## Problem statement
Please return exactly the lines from the one containing "Betaine biosynthesis, choline" through the end of the records, including both.
.....
One subsystem of Path2Models BMID000000142306, a genome-scale metabolic model of Sinorhizobium meliloti (strain SM11): 10 reactions and 15 genes.
The model assigns no subsystems; reactions are grouped by the KEGG pathway of their KEGG reaction. Arrows are two-way because the pipeline did not curate directions.

1. 5,6-Dihydrouracil amidohydrolase, EC 3.5.2.2
   H2O + 5,6-dihydrouracil <=> H(+) + N-carbamoyl-beta-alaninate  (intracellular)
   Genes: SM11_chr2607

2. 4-aminobutanal:NAD+ 1-oxidoreductase, EC 1.2.1.-, 1.2.1.19, 1.2.1.3
   H2O + 4-ammoniobutanal + NAD(+) <=> 2 H(+) + NADH(2-) + 4-aminobutanoate  (intracellular)
   Genes: SM11_chr0991 or SM11_chr3413 or SM11_pC0618 or SM11_pD0414

3. 3-Oxopropanoate:NAD+ oxidoreductase (decarboxylating, CoA-acetylating), EC 1.2.1.-, 1.2.1.18, 1.2.1.27
   CoA + 3-oxopropanoate + NAD(+) <=> NADH(2-) + CO(2) + acetyl-CoA(4-)  (intracellular)
   Genes: SM11_chr0373

4. malonyl-CoA carboxy-lyase (acetyl-CoA-forming), EC 4.1.1.9
   H(+) + malonyl-CoA(5-) <=> CO(2) + acetyl-CoA(4-)  (intracellular)
   Genes: SM11_pC1665

5. 3-Oxopropanoate:NADP+ oxidoreductase (decarboxylating, CoA-acetylating), EC 1.2.1.-, 1.2.1.18
   CO(2) + acetyl-CoA(4-) + NADPH <=> CoA + 3-oxopropanoate + NADP(+)  (intracellular)
   Genes: SM11_chr0373

6. L-Alanine:3-oxopropanoate aminotransferase, EC 2.6.1.18
   3-oxopropanoate + L-alanine zwitterion <=> beta-alanine zwitterion + pyruvate  (intracellular)
   Genes: SM11_chr2554 or SM11_chr3416 or SM11_chr2743 or SM11_pD0743

7. beta-alanine:2-oxoglutarate aminotransferase, EC 2.6.1.19, 2.6.1.55
   3-oxopropanoate + L-glutamate <=> beta-alanine zwitterion + 2-oxoglutarate  (intracellular)
   Genes: SM11_chr2743 or SM11_pD0743 or SM11_chr2554 or SM11_chr3416

8. (R)-Pantoate:beta-alanine ligase (AMP-forming), EC 6.3.2.1
   H(+) + diphosphate(3-) + AMP + (R)-pantothenate <=> beta-alanine zwitterion + ATP + (R)-pantoate  (intracellular)
   Genes: SM11_chr1155

9. 3-aminopropanal:NAD+ oxidoreductase, EC 1.2.1.-, 1.2.1.19, 1.2.1.3, 1.2.1.5, 1.2.1.8
   H2O + 3-ammoniopropanal + NAD(+) <=> 2 H(+) + NADH(2-) + beta-alanine zwitterion  (intracellular)
   Genes: SM11_chr3413 or SM11_pC0618 or SM11_pD0414

10. 3-Hydroxypropionyl-CoA hydro-lyase, EC 4.2.1.116, 4.2.1.17
   H2O + acryloyl-CoA(4-) <=> 3-hydroxypropanoyl-CoA(4-)  (intracellular)
   Genes: SM11_chr0159 or SM11_chr3846 or SM11_pD0173

Genes: SM11_chr2607, SM11_chr0991, SM11_chr3413, SM11_pC0618, SM11_pD0414, SM11_chr0159, SM11_chr3846, SM11_pD0173, SM11_pC1665, SM11_chr0373, SM11_chr2554, SM11_chr3416, SM11_chr2743, SM11_pD0743, SM11_chr1155

Subsystem: beta-Alanine metabolism
[Modules complete in this genome]
Valine/isoleucine biosynthesis, pyruvate => valine / 2-oxobutanoate => isoleucine (M00019)
Cysteine biosynthesis, serine => cysteine (M00021)
Shikimate pathway, phosphoenolpyruvate + erythrose-4P => chorismate (M00022)
Tryptophan biosynthesis, chorismate => tryptophan (M00023)
Riboflavin biosynthesis, plants and bacteria, GTP => riboflavin/FMN/FAD (M00125)
Tetrahydrofolate biosynthesis, GTP => THF (M00126)
C10-C20 isoprenoid biosynthesis, bacteria (M00364)
Histidine biosynthesis, PRPP => histidine (M00026)
Ornithine biosynthesis, glutamate => ornithine (M00028)
De novo purine biosynthesis, PRPP + glutamine => IMP (M00048)
Adenine ribonucleotide biosynthesis, IMP => ADP,ATP (M00049)
Guanine ribonucleotide biosynthesis, IMP => GDP,GTP (M00050)
Pyrimidine ribonucleotide biosynthesis, UMP => UDP/UTP,CDP/CTP (M00052)
Ectoine biosynthesis, aspartate => ectoine (M00033)
Deoxyribonucleotide biosynthesis, ADP/GDP/CDP/UDP => dATP/dGTP/dCTP/dUTP (M00053)
beta-Oxidation, acyl-CoA synthesis (M00086)
Polyamine biosynthesis, arginine => agmatine => putrescine => spermidine (M00133)
C1-unit interconversion, prokaryotes (M00140)
Formaldehyde assimilation, ribulose monophosphate pathway (M00345)
Histidine degradation, histidine => N-formiminoglutamate => glutamate (M00045)
Citrate cycle, first carbon oxidation, oxaloacetate => 2-oxoglutarate (M00010)
Citrate cycle, second carbon oxidation, 2-oxoglutarate => oxaloacetate (M00011)
Glyoxylate cycle (M00012)
Glycolysis, core module involving three-carbon compounds (M00002)
Gluconeogenesis, oxaloacetate => fructose-6P (M00003)
PRPP biosynthesis, ribose-5P => PRPP (M00005)
Glycolysis (Embden-Meyerhof pathway), glucose => pyruvate (M00001)
NAD biosynthesis, aspartate => quinolinate => NAD (M00115)
Menaquinone biosynthesis, chorismate (+ polyprenyl-PP) => menaquinol (M00116)
Pantothenate biosynthesis, valine/L-aspartate => pantothenate (M00119)
Lysine biosynthesis, acetyl-DAP pathway, aspartate => lysine (M00525)
Pentose phosphate pathway, non-oxidative phase, fructose-6P => ribose-5P (M00007)
Citrate cycle (TCA cycle, Krebs cycle) (M00009)
Proline biosynthesis, glutamate => proline (M00015)
Methionine biosynthesis, aspartate => homoserine => methionine (M00017)
Threonine biosynthesis, aspartate => homoserine => threonine (M00018)
Coenzyme A biosynthesis, pantothenate => CoA (M00120)
C5 isoprenoid biosynthesis, non-mevalonate pathway (M00096)
Assimilatory sulfate reduction, sulfate => H2S (M00176)
Cytochrome bc1 complex respiratory unit (M00151)
Cytochrome c oxidase, prokaryotes (M00155)
UDP-Glc biosynthesis, Glc => UDP-Glc (M00549)
Betaine biosynthesis, choline => betaine (M00555)
Glycine cleavage system (M00621)
Cytochrome aa3-600 menaquinol oxidase (M00416)
UDP-Gal biosynthesis, Gal => UDP-Gal (M00554)
Isoleucine biosynthesis, threonine => 2-oxobutanoate => isoleucine (M00570)
F-type ATPase, prokaryotes and chloroplasts (M00157)
Phosphate acetyltransferase-acetate kinase pathway, acetyl-CoA => acetate (M00579)
Pentose phosphate pathway, archaea, fructose-6P => ribose-5P (M00580)
Fatty acid biosynthesis, initiation (M00082)
Fatty acid biosynthesis, elongation (M00083)
CAM (Crassulacean acid metabolism), dark (M00168)
Pyruvate oxidation, pyruvate => acetyl-CoA (M00307)
Cysteine biosynthesis, methionine => cysteine (M00609)
beta-Oxidation (M00087)
Arginine biosynthesis, ornithine => arginine (M00844)
Siroheme biosynthesis, glutamyl-tRNA => siroheme (M00846)
Glycogen biosynthesis, glucose-1P => glycogen/starch (M00854)
Lipoic acid biosynthesis, animals and bacteria, octanoyl-ACP => dihydrolipoyl-H => dihydrolipoyl-E2 (M00883)
Molybdenum cofactor biosynthesis, GTP => molybdenum cofactor (M00880)
Proline degradation, proline => glutamate (M00970)
Proline metabolism (M00972)
Heme biosynthesis, bacteria, glutamyl-tRNA => coproporphyrin III => heme (M00926)
UDP-GlcNAc biosynthesis, prokaryotes, Fru-6P => UDP-GlcNAc (M00909)
Pyridoxal phosphate biosynthesis, R5P + glyceraldehyde-3P + glutamine => pyridoxal-P (M00916)
Thiamine salvage pathway, HMP/HET => TMP (M00899)
UDP-MurNAc biosynthesis, Fru-6P => UDP-MurNAc (M00995)
PreQ1 biosynthesis, GTP => 7-Aminomethyl-7-deazaguanine (M00988)
UDP-ManNAcA biosynthesis, UDP-GlcNAc => UDP-ManNAcA (M01014)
.....
## Answer to this exercise
Betaine biosynthesis, choline => betaine (M00555)
Glycine cleavage system (M00621)
Cytochrome aa3-600 menaquinol oxidase (M00416)
UDP-Gal biosynthesis, Gal => UDP-Gal (M00554)
Isoleucine biosynthesis, threonine => 2-oxobutanoate => isoleucine (M00570)
F-type ATPase, prokaryotes and chloroplasts (M00157)
Phosphate acetyltransferase-acetate kinase pathway, acetyl-CoA => acetate (M00579)
Pentose phosphate pathway, archaea, fructose-6P => ribose-5P (M00580)
Fatty acid biosynthesis, initiation (M00082)
Fatty acid biosynthesis, elongation (M00083)
CAM (Crassulacean acid metabolism), dark (M00168)
Pyruvate oxidation, pyruvate => acetyl-CoA (M00307)
Cysteine biosynthesis, methionine => cysteine (M00609)
beta-Oxidation (M00087)
Arginine biosynthesis, ornithine => arginine (M00844)
Siroheme biosynthesis, glutamyl-tRNA => siroheme (M00846)
Glycogen biosynthesis, glucose-1P => glycogen/starch (M00854)
Lipoic acid biosynthesis, animals and bacteria, octanoyl-ACP => dihydrolipoyl-H => dihydrolipoyl-E2 (M00883)
Molybdenum cofactor biosynthesis, GTP => molybdenum cofactor (M00880)
Proline degradation, proline => glutamate (M00970)
Proline metabolism (M00972)
Heme biosynthesis, bacteria, glutamyl-tRNA => coproporphyrin III => heme (M00926)
UDP-GlcNAc biosynthesis, prokaryotes, Fru-6P => UDP-GlcNAc (M00909)
Pyridoxal phosphate biosynthesis, R5P + glyceraldehyde-3P + glutamine => pyridoxal-P (M00916)
Thiamine salvage pathway, HMP/HET => TMP (M00899)
UDP-MurNAc biosynthesis, Fru-6P => UDP-MurNAc (M00995)
PreQ1 biosynthesis, GTP => 7-Aminomethyl-7-deazaguanine (M00988)
UDP-ManNAcA biosynthesis, UDP-GlcNAc => UDP-ManNAcA (M01014)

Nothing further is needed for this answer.